Work task: Whichever lines include the word "Rattus", copy them as they appear in the data.

-=-=-

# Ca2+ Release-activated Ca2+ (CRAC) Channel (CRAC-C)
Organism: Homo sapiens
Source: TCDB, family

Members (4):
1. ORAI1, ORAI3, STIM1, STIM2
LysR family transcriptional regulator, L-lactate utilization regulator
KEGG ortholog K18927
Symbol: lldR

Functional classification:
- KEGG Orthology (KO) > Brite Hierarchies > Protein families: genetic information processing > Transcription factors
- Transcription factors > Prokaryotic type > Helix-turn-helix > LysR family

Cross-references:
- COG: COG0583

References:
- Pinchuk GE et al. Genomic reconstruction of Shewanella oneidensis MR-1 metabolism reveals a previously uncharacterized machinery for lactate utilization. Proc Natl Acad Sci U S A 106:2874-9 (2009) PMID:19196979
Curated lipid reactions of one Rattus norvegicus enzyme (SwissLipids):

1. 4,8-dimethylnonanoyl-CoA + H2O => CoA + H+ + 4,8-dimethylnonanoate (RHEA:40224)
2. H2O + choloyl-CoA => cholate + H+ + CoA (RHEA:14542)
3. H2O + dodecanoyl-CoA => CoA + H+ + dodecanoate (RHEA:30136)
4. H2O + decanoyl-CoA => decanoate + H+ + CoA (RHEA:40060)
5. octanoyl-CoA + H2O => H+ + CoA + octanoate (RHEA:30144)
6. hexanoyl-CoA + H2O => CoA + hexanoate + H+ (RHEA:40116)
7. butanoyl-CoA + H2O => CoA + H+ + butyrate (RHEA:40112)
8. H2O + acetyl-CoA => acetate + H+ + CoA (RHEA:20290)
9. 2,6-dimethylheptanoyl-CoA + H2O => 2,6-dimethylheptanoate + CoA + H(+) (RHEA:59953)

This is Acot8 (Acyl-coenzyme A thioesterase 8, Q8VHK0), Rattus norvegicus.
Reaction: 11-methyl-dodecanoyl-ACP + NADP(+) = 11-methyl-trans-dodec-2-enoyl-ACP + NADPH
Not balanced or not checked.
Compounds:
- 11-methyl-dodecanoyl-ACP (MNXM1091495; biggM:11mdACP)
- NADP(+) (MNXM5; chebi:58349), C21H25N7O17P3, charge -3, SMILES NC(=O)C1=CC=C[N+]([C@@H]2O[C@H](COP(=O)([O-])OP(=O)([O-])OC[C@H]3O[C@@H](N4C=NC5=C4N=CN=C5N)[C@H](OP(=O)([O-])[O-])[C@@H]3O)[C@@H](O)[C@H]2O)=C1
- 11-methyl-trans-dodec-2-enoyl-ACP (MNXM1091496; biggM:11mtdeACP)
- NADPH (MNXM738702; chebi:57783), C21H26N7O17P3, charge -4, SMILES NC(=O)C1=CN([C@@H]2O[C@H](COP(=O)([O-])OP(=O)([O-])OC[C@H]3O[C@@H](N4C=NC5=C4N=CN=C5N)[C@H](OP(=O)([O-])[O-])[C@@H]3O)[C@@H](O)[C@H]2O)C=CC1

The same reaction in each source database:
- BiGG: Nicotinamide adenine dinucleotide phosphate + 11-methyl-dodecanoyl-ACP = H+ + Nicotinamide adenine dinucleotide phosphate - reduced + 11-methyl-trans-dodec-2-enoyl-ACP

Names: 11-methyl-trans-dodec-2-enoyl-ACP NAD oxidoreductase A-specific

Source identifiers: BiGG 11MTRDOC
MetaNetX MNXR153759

-=-=-

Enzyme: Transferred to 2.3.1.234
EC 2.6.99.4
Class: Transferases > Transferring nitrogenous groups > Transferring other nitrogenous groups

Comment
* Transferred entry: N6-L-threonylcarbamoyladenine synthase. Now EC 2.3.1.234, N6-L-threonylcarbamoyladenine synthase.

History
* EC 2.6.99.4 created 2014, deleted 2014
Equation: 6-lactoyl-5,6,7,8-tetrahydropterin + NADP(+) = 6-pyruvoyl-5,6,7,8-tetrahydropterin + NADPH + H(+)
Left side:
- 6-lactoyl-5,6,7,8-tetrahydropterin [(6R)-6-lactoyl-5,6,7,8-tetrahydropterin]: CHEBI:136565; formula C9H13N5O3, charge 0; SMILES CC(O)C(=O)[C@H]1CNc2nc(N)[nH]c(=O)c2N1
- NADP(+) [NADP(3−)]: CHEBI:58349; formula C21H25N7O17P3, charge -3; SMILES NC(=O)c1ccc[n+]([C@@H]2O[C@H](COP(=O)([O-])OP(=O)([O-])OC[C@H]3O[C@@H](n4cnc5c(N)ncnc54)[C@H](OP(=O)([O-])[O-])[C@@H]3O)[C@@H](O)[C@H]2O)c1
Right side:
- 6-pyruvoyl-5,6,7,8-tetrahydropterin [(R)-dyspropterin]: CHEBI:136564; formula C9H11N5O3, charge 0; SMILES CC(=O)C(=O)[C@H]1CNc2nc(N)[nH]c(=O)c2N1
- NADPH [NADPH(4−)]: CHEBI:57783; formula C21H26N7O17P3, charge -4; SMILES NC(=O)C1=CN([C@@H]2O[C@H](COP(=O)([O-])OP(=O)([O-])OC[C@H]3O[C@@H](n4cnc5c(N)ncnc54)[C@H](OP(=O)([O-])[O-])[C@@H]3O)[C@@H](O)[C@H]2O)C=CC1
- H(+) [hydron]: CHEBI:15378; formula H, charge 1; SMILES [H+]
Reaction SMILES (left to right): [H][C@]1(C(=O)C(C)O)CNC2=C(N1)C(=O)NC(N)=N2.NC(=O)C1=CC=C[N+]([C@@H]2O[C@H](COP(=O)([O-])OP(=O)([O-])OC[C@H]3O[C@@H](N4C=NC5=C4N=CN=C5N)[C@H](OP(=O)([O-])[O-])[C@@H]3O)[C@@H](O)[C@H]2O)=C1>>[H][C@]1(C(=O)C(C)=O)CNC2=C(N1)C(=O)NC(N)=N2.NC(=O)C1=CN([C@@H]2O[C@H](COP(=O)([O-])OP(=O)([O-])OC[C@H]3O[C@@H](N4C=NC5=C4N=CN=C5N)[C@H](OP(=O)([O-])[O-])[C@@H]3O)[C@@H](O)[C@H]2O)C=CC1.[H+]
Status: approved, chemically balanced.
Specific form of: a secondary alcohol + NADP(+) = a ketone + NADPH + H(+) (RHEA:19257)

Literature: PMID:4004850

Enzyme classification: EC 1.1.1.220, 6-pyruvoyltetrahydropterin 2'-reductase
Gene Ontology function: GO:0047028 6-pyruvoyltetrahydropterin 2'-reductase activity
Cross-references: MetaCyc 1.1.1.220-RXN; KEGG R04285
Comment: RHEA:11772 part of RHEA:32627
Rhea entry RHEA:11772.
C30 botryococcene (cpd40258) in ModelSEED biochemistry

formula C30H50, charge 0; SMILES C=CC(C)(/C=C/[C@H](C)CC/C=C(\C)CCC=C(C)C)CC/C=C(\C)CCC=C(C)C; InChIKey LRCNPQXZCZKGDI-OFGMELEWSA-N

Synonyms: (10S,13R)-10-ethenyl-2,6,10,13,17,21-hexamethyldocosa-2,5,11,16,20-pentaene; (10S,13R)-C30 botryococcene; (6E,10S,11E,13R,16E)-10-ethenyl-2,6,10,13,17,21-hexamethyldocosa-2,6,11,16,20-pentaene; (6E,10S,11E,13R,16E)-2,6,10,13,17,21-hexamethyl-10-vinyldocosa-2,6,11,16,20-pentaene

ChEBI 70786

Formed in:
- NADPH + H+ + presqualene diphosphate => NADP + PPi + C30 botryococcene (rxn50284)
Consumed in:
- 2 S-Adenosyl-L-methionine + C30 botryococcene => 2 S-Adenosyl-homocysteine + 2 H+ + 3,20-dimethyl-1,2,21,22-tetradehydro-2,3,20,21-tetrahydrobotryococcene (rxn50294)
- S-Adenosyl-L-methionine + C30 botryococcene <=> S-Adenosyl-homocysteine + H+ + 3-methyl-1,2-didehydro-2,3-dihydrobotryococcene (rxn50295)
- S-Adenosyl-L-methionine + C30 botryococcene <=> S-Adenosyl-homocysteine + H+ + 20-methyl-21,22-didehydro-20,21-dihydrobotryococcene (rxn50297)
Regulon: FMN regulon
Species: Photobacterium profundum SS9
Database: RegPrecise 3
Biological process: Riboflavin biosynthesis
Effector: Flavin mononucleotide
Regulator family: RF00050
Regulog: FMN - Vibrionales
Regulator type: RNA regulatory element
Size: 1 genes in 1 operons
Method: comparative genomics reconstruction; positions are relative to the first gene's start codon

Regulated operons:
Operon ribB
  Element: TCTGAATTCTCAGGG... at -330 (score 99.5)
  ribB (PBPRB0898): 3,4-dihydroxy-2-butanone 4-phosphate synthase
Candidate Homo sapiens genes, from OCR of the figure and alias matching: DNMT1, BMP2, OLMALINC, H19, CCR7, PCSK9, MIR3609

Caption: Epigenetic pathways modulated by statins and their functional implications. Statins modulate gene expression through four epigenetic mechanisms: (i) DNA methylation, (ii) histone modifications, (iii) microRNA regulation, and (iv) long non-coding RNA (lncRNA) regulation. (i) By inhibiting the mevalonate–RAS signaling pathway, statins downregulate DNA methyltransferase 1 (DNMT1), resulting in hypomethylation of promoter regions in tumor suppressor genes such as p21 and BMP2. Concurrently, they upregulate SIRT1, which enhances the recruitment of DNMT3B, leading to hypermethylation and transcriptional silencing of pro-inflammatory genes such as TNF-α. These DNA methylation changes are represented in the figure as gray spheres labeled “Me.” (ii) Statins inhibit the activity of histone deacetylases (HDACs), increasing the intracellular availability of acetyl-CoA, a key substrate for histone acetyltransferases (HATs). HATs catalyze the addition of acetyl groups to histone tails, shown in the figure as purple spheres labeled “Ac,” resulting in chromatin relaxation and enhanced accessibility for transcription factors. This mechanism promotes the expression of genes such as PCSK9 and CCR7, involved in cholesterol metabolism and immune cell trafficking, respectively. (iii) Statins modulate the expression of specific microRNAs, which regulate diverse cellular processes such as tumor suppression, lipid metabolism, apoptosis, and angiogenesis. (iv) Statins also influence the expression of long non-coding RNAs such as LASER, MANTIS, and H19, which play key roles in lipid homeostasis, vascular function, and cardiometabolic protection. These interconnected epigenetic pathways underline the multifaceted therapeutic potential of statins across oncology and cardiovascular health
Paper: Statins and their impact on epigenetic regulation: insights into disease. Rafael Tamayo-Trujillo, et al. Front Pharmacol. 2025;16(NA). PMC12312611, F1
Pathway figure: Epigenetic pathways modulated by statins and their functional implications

-=-=-

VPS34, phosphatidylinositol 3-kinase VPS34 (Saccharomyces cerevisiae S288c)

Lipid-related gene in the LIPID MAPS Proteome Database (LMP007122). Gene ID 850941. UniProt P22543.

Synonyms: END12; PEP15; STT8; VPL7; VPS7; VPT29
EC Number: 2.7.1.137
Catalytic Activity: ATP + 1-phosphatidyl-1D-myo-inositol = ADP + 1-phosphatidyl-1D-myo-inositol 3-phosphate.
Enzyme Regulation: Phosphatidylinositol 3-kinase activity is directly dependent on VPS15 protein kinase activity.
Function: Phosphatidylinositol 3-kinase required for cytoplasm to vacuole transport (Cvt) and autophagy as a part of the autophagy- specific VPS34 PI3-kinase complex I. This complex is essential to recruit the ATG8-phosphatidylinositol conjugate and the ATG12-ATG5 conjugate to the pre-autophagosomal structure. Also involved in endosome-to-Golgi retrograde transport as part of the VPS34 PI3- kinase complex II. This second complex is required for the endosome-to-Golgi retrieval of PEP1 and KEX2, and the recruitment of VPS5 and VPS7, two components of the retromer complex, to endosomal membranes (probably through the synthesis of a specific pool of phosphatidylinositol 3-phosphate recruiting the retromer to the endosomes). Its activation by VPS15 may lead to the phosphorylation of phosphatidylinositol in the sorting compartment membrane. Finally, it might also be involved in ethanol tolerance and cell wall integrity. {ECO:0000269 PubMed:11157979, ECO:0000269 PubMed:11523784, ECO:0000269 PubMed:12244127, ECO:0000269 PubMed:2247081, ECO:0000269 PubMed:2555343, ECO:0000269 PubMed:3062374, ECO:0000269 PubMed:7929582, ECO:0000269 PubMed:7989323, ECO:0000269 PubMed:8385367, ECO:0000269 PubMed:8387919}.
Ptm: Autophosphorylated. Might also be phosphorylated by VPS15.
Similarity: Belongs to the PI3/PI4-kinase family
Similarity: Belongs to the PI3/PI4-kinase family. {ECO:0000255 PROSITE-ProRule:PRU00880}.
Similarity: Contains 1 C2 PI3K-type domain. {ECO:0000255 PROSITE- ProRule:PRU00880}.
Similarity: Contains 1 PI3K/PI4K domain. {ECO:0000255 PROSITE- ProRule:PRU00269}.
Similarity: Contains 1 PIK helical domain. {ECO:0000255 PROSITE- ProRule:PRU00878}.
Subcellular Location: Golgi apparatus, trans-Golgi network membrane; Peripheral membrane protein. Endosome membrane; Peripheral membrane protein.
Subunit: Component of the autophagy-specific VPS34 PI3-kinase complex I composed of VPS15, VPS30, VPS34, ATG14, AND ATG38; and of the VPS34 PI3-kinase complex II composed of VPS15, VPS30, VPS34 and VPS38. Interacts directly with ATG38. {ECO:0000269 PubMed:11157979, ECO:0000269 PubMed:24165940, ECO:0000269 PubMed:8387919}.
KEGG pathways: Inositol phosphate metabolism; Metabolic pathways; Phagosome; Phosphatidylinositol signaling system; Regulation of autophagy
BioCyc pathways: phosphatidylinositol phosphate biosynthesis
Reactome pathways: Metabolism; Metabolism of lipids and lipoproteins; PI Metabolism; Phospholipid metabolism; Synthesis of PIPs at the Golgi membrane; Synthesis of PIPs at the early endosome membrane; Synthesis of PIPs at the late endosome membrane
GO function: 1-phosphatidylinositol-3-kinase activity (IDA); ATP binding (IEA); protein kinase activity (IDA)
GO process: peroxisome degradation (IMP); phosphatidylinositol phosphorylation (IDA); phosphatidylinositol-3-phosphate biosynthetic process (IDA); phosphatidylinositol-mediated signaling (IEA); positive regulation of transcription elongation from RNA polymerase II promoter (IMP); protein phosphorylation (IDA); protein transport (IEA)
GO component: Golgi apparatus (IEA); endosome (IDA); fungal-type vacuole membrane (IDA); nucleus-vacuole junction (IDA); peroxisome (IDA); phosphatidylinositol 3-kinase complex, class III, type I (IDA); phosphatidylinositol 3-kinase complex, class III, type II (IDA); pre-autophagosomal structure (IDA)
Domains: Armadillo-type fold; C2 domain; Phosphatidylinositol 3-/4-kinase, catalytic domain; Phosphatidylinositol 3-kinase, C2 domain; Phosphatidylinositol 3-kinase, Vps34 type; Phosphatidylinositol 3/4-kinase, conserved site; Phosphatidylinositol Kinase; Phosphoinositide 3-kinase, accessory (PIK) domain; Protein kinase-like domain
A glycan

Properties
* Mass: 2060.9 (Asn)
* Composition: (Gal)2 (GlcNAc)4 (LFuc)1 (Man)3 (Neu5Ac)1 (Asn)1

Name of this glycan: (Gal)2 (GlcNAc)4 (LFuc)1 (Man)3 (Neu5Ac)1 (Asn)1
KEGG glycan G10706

-=-=-

Answer to this exercise:
Curated lipid reactions of one Rattus norvegicus enzyme (SwissLipids):
This is Acot8 (Acyl-coenzyme A thioesterase 8, Q8VHK0), Rattus norvegicus.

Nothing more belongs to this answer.